*Data entries*

____________

BRD-K35960502_-666_HEPG2_6.0_h_10.0_um
Homo sapiens, Harmonizome dataset LINCS L1000 CMAP Signatures of Differentially Expressed Genes for Small Molecules

Set type: small molecule perturbation
Association: gene-small molecule associations by differential expression of gene following small molecule perturbation
Measurement: gene expression by L1000 assay

Increased expression (60):
- 1060P11.3
- ACSL4 (acyl-CoA synthetase long chain family member 4)
- ATF3 (activating transcription factor 3)
- AXL (AXL receptor tyrosine kinase)
- BACH1 (BTB domain and CNC homolog 1)
- BCL6 (BCL6 transcription repressor)
- BMP2 (bone morphogenetic protein 2)
- BTG2 (BTG anti-proliferation factor 2)
- CD55 (CD55 molecule (Cromer blood group))
- CHIC2 (cysteine rich hydrophobic domain 2)
- DDIT3 (DNA damage inducible transcript 3)
- DDIT4 (DNA damage inducible transcript 4)
- DUSP2 (dual specificity phosphatase 2)
- EGR1 (early growth response 1)
- EGR2 (early growth response 2)
- EGR3 (early growth response 3)
- EIF1AY (eukaryotic translation initiation factor 1A Y-linked)
- EVI2A (ecotropic viral integration site 2A)
- FOSB (FosB proto-oncogene, AP-1 transcription factor subunit)
- FOSL1 (FOS like 1, AP-1 transcription factor subunit)
- FOXJ3 (forkhead box J3)
- GEM (GTP binding protein overexpressed in skeletal muscle)
- HERPUD1 (homocysteine inducible ER protein with ubiquitin like domain 1)
- HES1 (hes family bHLH transcription factor 1)
- IER3 (immediate early response 3)
- IKZF1 (IKAROS family zinc finger 1)
- INHBA (inhibin subunit beta A)
- INHBE (inhibin subunit beta E)
- JUN (Jun proto-oncogene, AP-1 transcription factor subunit)
- JUNB (JunB proto-oncogene, AP-1 transcription factor subunit)
- KDM6B (lysine demethylase 6B)
- KLF6 (KLF transcription factor 6)
- KLF9 (KLF transcription factor 9)
- MAFF (MAF bZIP transcription factor F)
- MAN2A1 (mannosidase alpha class 2A member 1)
- MCL1 (MCL1 apoptosis regulator, BCL2 family member)
- MT1F (metallothionein 1F)
- MT1G (metallothionein 1G)
- MYC (MYC proto-oncogene, bHLH transcription factor)
- NFIL3 (nuclear factor, interleukin 3 regulated)
- NR4A1 (nuclear receptor subfamily 4 group A member 1)
- NR4A2 (nuclear receptor subfamily 4 group A member 2)
- NR4A3 (nuclear receptor subfamily 4 group A member 3)
- NREP (neuronal regeneration related protein)
- PDGFA (platelet derived growth factor subunit A)
- PER1 (period circadian regulator 1)
- PLK2 (polo like kinase 2)
- RYBP (RING1 and YY1 binding protein)
- SERPINA3 (serpin family A member 3)
- SERPINE1 (serpin family E member 1)
- SIK1 (salt inducible kinase 1)
- SLC16A3 (solute carrier family 16 member 3)
- SOX9 (SRY-box transcription factor 9)
- TF (transferrin)
- TGIF1 (TGFB induced factor homeobox 1)
- TIPARP (TCDD inducible poly(ADP-ribose) polymerase)
- TLR4 (toll like receptor 4)
- TSC22D1 (TSC22 domain family member 1)
- UBQLN2 (ubiquilin 2)
- ZFP36 (ZFP36 zinc finger CCCH-type)

Decreased expression (16):
- GOLGA8B (golgin A8 family member B)
- CPA3 (carboxypeptidase A3)
- PCSK1N (proprotein convertase subtilisin/kexin type 1 inhibitor)
- AHNAK2 (AHNAK nucleoprotein 2)
- NPDC1 (neural proliferation, differentiation and control 1)
- MMP9 (matrix metallopeptidase 9)
- ADCY1 (adenylate cyclase 1)
- REEP1 (receptor accessory protein 1)
- DPP4 (dipeptidyl peptidase 4)
- PDZK1 (PDZ domain containing 1)
- PAPSS2 (3'-phosphoadenosine 5'-phosphosulfate synthase 2)
- SOX11 (SRY-box transcription factor 11)
- HPGD (15-hydroxyprostaglandin dehydrogenase)
- SLC1A1 (solute carrier family 1 member 1)
- LGR5 (leucine rich repeat containing G protein-coupled receptor 5)
- NDNF (neuron derived neurotrophic factor)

____________

*DESCRIPTION OF THE TASK*
Lines above that have "beta": copy each of them.

*COMPLETED TASK*
- INHBA (inhibin subunit beta A)
- INHBE (inhibin subunit beta E)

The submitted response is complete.